Sur notre esquif, les nuques se raidirent, quelques gémissements sortirent des gorges mais personne ne commenta. Le silence fut notre seule réaction. Peut-être avions-nous l’espoir qu’en nous taisant, nous supprimerions ce qui gênait nos yeux, qu’en refusant de formuler l’épouvante en mots nous amoindririons sa portée, voire sa réalité ?
Comme s’il avait compris ce qui agitait nos esprits, notre marin avait relevé le menton, fier, hautain, déterminé. Désormais, il savait que la peur nous muselait, que nous ne discuterions plus ses ordres, qu’il serait, jusqu’à ce que nous posions le pied à terre, notre héros.
Mon imagination galopait. Comment coule-t-on ? Pourquoi coule-t-on ? Je scrutais l’horizon pour guetter les récifs, je me cassais la nuque pour m’assurer que le ciel ne se couvrait pas de nuages, j’offrais mon visage à l’air du large pour repérer si les souffles qui le fouettaient venaient de notre simple propulsion ou bien de vents déferlant du lointain.
À la nuit, le marin arrêta le moteur et nous avertit qu’il souhaitait dormir, que nous repartirions à l’aube. Pour lui, nous fîmes ce que nous n’aurions entrepris pour aucun de nous : nous lui laissâmes la place de s’étendre au sol tandis que, plus serrés que jamais, nous demeurions debout.
La nuit s’écoula, lente. Dormant debout, je me réveillais sans cesse. Je sentais le bateau verser sur le flanc ; dès que je rouvrais les yeux, il se rétablissait ; aussitôt que je ne le surveillais plus, il roulait ; dans ma semi-conscience cauchemardesque, je me croyais responsable de notre destin, ridicule vigile luttant contre le naufrage par la seule force de ses paupières.
À l’aube, le moteur ronfla et notre marin, requinqué, fendit de nouveau les flots.
Soudain, il grimaça puis se mit à jurer.
— Merde ! Ils sont là-bas.
Donnant les commandes au passager le plus proche, il inspecta l’horizon avec ses jumelles.
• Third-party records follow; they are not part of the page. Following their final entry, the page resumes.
NAD(+) biosynthesis in Thioclava atlantica

Class: Cofactor biosynthesis. Proteins placed by automatic annotation (unreviewed entries).

Sub-pathway: iminoaspartate from L-aspartate (oxidase route)
Step 1 of 1: L-aspartate oxidase (EC 1.4.3.16). Genes: DW2_09291 (A0A085TWR1)
  L-aspartate + O2 = iminosuccinate + H2O2 [RHEA:25876]

Sub-pathway: nicotinate D-ribonucleotide from nicotinate
Step 1 of 1: nicotinate phosphoribosyltransferase (EC 6.3.4.21). Genes: pncB (DW2_11211, A0A085TVM3)
  5-phospho-alpha-D-ribose 1-diphosphate + nicotinate + ATP + H2O = nicotinate beta-D-ribonucleotide + ADP + phosphate + diphosphate [RHEA:36163]

Sub-pathway: quinolinate from L-kynurenine
Step 2 of 3: kynureninase (EC 3.7.1.3). Genes: kynU (DW2_02929, A0A085TZT3)
  L-kynurenine + H2O = anthranilate + L-alanine + H(+) [RHEA:16813]
  3-hydroxy-L-kynurenine + H2O = 3-hydroxyanthranilate + L-alanine + H(+) [RHEA:25143]

Sub-pathway: quinolinate from iminoaspartate
Step 1 of 1: quinolinate synthase (EC 2.5.1.72). Genes: nadA (DW2_09296, A0A085TWR2)
  iminosuccinate + dihydroxyacetone phosphate = quinolinate + phosphate + 2 H2O + H(+) [RHEA:25888]

Sub-pathway: nicotinate D-ribonucleotide from quinolinate
Step 1 of 1: nicotinate-nucleotide diphosphorylase (carboxylating) (EC 2.4.2.19). Genes: DW2_09286 (A0A085TWR0)
  nicotinate beta-D-ribonucleotide + CO2 + diphosphate = quinolinate + 5-phospho-alpha-D-ribose 1-diphosphate + 2 H(+) [RHEA:12733]

Sub-pathway: deamido-NAD(+) from nicotinate D-ribonucleotide
Step 1 of 1: nicotinate-nucleotide adenylyltransferase (EC 2.7.7.18). Genes: nadD (DW2_00865, A0A085U118)
  nicotinate beta-D-ribonucleotide + ATP + H(+) = deamido-NAD(+) + diphosphate [RHEA:22860]

Sub-pathway: NAD(+) from deamido-NAD(+) (L-Gln route)
Step 1 of 1: NAD(+) synthase (glutamine-hydrolyzing) (EC 6.3.5.1). Genes: nadE (DW2_16681, A0A085TSF6)
  deamido-NAD(+) + L-glutamine + ATP + H2O = L-glutamate + AMP + diphosphate + NAD(+) + H(+) [RHEA:24384]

L’inquiétude lui déformait les traits ; ses lèvres marmonnaient ; ses sourcils frémissaient ; tournant la tête à droite, à gauche, il donnait l’impression de chercher une solution sur les côtés.
Il lâcha ses jumelles, prit son inspiration, nous toisa et annonça :
— Changement de direction. Nous allons à Malte. Il y a trop de navettes suspectes autour de Lampedusa. Les gardes-côtes font du zèle.
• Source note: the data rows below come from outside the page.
NAD(+) biosynthesis in Penicillium antarcticum

Class: Cofactor biosynthesis. Proteins placed by automatic annotation (unreviewed entries).

Sub-pathway: NAD(+) from nicotinamide D-ribonucleotide
Step 1 of 1: nicotinamide-nucleotide adenylyltransferase (EC 2.7.7.1). Genes: PENANT_c010G03896 (A0A1V6Q7Q8)
  beta-nicotinamide D-ribonucleotide + ATP + H(+) = diphosphate + NAD(+) [RHEA:21360]

Sub-pathway: nicotinate D-ribonucleotide from nicotinate
Step 1 of 1: nicotinate phosphoribosyltransferase (EC 6.3.4.21). Genes: PENANT_c018G01215 (A0A1V6Q1I3)
  5-phospho-alpha-D-ribose 1-diphosphate + nicotinate + ATP + H2O = nicotinate beta-D-ribonucleotide + ADP + phosphate + diphosphate [RHEA:36163]

Sub-pathway: quinolinate from L-kynurenine
Step 1 of 3: kynurenine 3-monooxygenase (EC 1.14.13.9). Genes: BNA4 (PENANT_c006G00019, A0A1V6QDJ4)
  L-kynurenine + NADPH + O2 + H(+) = 3-hydroxy-L-kynurenine + NADP(+) + H2O [RHEA:20545]
Step 2 of 3: kynureninase (EC 3.7.1.3). Genes: BNA5 (PENANT_c025G10688, A0A1V6PYJ1)
  L-kynurenine + H2O = anthranilate + L-alanine + H(+) [RHEA:16813]
  3-hydroxy-L-kynurenine + H2O = 3-hydroxyanthranilate + L-alanine + H(+) [RHEA:25143]
Step 2 of 3: kynureninase (EC 3.7.1.3). Genes: BNA5 (PENANT_c059G03394, A0A1V6PQ96)
  3-hydroxy-L-kynurenine + H2O = 3-hydroxyanthranilate + L-alanine + H(+) [RHEA:25143]
  L-kynurenine + H2O = anthranilate + L-alanine + H(+) [RHEA:16813]
Step 3 of 3: 3-hydroxyanthranilate 3,4-dioxygenase (EC 1.13.11.6). Genes: BNA1 (PENANT_c003G10049, A0A1V6QHY8)
  3-hydroxyanthranilate + O2 = (2Z,4Z)-2-amino-3-carboxymuconate 6-semialdehyde [RHEA:17953]

Sub-pathway: nicotinate D-ribonucleotide from quinolinate
Step 1 of 1: nicotinate-nucleotide diphosphorylase (carboxylating) (EC 2.4.2.19). Genes: PENANT_c003G07017 (A0A1V6QIJ0)
  nicotinate beta-D-ribonucleotide + CO2 + diphosphate = quinolinate + 5-phospho-alpha-D-ribose 1-diphosphate + 2 H(+) [RHEA:12733]

Sub-pathway: deamido-NAD(+) from nicotinate D-ribonucleotide
Step 1 of 1: nicotinate-nucleotide adenylyltransferase (EC 2.7.7.18); nicotinamide-nucleotide adenylyltransferase (EC 2.7.7.1). Genes: PENANT_c030G05602 (A0A1V6PW46)
  nicotinate beta-D-ribonucleotide + ATP + H(+) = deamido-NAD(+) + diphosphate [RHEA:22860]
  beta-nicotinamide D-ribonucleotide + ATP + H(+) = diphosphate + NAD(+) [RHEA:21360]

Sub-pathway: NAD(+) from deamido-NAD(+) (L-Gln route)
Step 1 of 1: NAD(+) synthase (glutamine-hydrolyzing) (EC 6.3.5.1). Genes: PENANT_c010G06895 (A0A1V6Q7T5)
  deamido-NAD(+) + L-glutamine + ATP + H2O = L-glutamate + AMP + diphosphate + NAD(+) + H(+) [RHEA:24384]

Certains d’entre nous protestèrent mais moi, je ne m’en mêlai pas. Je savais les décisions de cet homme inébranlables car j’avais accepté de lui confier mon destin.
Boub murmura, pour nous rassurer :
— Lampedusa ou Malte, c’est pareil.
— Non, Boub, Malte n’appartient pas à l’Europe. Pas encore.
— Tu en es sûr ?
— Je ne suis sûr de rien. Mais je ne crois pas. De toute façon, il nous faudra quitter Malte pour le continent, comme il nous aurait fallu quitter Lampedusa.
— Peut-être que ce sera plus facile ?
— Peut-être. Pas de croisière sans escale, non ?
Comme nous avions conscience d’être dans le pétrin, dessaisis du pouvoir de décision, nous nous contraignions à l’optimisme, unique acte qui dépendait encore de notre volonté.
Le bateau vira de cap. À intervalles réguliers, notre marin contrôlait qu’il n’était pas poursuivi par les gardes-côtes ; après plusieurs heures, il se détendit.
À la nuit, il nous fallut recommencer le manège de la veille, accepter de lui donner la place de dormir, supporter de le voir boire et manger alors que la plupart d’entre nous venaient au bout de leurs provisions, nous tenir tranquilles dans l’embarcation qui tanguait. Heureusement, la fatigue et l’accablement commençaient à ôter de l’énergie à nos capacités d’angoisse.
Un soleil pâle, paresseux, maussade ranima notre capitaine. Il grogna, s’étira, jura, cracha puis relança son moteur.
— Nous serons à Malte ce soir, annonça-t-il dans un sursaut de bonne humeur.